## [About this exercise]
Examine each line of the data. Copy the line if it includes the word "Octanoate".

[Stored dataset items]

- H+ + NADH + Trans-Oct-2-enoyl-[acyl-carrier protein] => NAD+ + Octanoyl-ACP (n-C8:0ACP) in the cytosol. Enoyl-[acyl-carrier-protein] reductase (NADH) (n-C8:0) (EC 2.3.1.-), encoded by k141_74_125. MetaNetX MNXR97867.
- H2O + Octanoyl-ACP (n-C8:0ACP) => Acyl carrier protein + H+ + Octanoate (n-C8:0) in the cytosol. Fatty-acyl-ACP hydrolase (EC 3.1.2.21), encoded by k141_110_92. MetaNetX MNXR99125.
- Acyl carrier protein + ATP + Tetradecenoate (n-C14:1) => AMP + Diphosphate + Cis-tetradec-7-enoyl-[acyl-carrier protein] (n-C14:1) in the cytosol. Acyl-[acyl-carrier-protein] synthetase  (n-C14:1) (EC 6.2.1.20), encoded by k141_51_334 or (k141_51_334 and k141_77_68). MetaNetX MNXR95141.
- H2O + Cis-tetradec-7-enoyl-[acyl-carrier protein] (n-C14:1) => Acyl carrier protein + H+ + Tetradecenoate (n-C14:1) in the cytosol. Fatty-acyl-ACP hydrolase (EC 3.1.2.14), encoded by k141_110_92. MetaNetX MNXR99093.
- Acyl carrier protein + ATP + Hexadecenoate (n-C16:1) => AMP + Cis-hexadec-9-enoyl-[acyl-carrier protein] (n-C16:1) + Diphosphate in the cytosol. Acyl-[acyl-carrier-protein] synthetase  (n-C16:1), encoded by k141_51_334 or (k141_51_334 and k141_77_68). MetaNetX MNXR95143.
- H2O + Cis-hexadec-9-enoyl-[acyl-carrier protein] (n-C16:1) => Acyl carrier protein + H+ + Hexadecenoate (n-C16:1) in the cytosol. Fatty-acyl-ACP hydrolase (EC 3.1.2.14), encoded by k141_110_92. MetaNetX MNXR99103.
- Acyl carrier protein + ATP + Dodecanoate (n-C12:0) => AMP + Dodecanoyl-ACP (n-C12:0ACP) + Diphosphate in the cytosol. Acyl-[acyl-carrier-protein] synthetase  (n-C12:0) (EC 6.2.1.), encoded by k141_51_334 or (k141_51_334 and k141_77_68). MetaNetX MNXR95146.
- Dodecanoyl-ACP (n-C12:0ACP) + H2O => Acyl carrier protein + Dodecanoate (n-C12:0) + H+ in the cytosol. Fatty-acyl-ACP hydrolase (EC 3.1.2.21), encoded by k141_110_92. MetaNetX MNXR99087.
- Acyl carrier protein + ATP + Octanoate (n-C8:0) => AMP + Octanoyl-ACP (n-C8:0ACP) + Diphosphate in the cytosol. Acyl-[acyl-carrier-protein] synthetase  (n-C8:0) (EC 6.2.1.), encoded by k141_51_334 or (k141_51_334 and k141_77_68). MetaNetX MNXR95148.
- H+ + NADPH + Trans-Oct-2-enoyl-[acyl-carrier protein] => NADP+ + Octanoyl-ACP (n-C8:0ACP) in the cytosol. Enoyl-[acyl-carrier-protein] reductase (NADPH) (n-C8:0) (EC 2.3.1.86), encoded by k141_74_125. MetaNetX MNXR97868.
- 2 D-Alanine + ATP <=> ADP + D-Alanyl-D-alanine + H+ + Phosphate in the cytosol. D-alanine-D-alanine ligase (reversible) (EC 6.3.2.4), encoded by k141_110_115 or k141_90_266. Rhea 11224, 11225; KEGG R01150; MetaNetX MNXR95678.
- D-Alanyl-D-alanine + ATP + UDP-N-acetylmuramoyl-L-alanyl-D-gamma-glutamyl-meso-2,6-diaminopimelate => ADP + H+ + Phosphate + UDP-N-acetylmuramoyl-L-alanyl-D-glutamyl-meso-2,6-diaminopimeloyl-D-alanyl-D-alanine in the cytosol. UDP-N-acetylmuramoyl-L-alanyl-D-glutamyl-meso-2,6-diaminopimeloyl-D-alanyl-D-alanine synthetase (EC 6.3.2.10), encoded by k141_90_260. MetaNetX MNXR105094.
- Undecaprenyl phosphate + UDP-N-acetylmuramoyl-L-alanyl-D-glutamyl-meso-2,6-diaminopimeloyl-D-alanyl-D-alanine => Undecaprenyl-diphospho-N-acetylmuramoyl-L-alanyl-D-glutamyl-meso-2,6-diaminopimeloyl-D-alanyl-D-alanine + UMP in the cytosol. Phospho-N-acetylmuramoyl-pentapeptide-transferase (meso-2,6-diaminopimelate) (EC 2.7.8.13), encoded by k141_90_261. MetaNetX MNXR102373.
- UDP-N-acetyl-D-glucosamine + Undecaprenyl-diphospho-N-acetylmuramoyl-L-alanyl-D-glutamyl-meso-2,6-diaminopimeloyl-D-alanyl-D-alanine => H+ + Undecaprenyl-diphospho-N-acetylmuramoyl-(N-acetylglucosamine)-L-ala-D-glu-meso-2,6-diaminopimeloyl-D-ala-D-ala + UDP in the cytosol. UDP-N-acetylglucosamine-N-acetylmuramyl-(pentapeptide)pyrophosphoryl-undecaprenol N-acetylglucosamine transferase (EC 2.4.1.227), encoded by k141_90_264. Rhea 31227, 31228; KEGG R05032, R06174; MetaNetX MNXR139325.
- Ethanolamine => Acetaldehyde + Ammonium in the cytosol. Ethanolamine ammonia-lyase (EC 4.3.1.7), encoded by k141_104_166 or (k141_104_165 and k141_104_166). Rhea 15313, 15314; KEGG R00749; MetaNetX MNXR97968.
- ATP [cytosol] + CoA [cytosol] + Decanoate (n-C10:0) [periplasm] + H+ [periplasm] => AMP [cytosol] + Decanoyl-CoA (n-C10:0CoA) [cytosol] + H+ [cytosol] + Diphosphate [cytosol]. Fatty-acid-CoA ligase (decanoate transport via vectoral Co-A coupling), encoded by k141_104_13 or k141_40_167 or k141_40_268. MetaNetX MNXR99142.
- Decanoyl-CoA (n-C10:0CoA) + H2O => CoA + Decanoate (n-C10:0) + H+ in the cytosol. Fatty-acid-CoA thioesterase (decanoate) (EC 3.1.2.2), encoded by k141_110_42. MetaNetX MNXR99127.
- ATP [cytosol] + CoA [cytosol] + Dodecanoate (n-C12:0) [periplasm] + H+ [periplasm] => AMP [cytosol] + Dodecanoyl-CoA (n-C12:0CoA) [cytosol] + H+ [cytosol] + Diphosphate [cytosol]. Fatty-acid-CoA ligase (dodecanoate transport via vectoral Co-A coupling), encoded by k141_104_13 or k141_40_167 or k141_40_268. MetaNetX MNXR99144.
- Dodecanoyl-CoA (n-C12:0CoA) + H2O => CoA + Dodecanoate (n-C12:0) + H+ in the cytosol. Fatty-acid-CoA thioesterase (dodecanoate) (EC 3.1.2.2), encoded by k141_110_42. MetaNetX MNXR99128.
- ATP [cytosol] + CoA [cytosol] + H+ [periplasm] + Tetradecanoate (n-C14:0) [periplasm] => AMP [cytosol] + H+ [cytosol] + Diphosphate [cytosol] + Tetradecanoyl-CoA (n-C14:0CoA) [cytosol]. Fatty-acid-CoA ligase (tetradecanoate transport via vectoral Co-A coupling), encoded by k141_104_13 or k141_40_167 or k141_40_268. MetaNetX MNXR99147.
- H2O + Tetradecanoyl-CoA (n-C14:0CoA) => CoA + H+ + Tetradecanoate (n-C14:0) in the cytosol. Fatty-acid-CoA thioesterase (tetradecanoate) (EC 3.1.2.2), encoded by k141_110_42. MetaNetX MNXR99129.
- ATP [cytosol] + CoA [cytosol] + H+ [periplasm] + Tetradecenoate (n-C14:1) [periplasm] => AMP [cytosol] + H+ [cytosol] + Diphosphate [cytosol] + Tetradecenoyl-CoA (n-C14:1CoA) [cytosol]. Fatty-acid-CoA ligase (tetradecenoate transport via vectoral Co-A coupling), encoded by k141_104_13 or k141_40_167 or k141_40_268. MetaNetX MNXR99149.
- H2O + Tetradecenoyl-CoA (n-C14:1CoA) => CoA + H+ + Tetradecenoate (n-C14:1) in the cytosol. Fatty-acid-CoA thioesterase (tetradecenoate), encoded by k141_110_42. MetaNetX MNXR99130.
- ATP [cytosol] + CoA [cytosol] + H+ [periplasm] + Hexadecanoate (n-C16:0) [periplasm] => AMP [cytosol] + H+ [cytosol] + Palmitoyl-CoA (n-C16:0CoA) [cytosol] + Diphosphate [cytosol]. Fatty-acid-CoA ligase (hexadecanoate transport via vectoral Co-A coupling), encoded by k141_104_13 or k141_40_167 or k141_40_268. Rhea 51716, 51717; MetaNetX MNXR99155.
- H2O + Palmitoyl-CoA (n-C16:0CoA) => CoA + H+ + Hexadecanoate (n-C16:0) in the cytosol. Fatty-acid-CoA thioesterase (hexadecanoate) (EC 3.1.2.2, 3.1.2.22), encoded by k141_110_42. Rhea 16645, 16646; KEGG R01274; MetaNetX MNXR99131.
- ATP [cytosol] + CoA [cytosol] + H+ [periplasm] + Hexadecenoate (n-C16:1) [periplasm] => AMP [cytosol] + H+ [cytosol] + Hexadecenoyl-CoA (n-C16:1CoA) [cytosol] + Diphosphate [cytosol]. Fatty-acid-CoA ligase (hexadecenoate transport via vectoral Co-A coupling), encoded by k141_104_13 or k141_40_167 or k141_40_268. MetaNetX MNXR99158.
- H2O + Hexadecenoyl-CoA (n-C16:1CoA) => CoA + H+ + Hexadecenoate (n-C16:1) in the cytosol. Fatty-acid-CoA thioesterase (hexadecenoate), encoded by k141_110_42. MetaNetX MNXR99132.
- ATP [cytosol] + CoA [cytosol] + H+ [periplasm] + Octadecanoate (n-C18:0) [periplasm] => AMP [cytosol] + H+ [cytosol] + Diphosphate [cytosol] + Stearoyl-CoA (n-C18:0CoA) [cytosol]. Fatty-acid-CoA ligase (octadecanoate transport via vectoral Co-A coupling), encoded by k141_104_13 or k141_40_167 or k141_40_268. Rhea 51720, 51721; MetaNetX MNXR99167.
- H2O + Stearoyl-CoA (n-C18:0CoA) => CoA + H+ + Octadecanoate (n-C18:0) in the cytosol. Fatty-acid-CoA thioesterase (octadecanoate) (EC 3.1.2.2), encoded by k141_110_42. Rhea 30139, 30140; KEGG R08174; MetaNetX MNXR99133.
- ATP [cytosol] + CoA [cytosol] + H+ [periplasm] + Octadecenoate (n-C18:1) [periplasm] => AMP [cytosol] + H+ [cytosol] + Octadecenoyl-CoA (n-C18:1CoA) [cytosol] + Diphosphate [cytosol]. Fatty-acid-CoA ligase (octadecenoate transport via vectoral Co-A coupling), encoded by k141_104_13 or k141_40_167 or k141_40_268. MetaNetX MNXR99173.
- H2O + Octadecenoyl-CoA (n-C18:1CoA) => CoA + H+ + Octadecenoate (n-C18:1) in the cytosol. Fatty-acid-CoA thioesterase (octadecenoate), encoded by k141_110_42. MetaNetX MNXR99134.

## [Answer to the exercise]
- H2O + Octanoyl-ACP (n-C8:0ACP) => Acyl carrier protein + H+ + Octanoate (n-C8:0) in the cytosol. Fatty-acyl-ACP hydrolase (EC 3.1.2.21), encoded by k141_110_92. MetaNetX MNXR99125.
- Acyl carrier protein + ATP + Octanoate (n-C8:0) => AMP + Octanoyl-ACP (n-C8:0ACP) + Diphosphate in the cytosol. Acyl-[acyl-carrier-protein] synthetase  (n-C8:0) (EC 6.2.1.), encoded by k141_51_334 or (k141_51_334 and k141_77_68). MetaNetX MNXR95148.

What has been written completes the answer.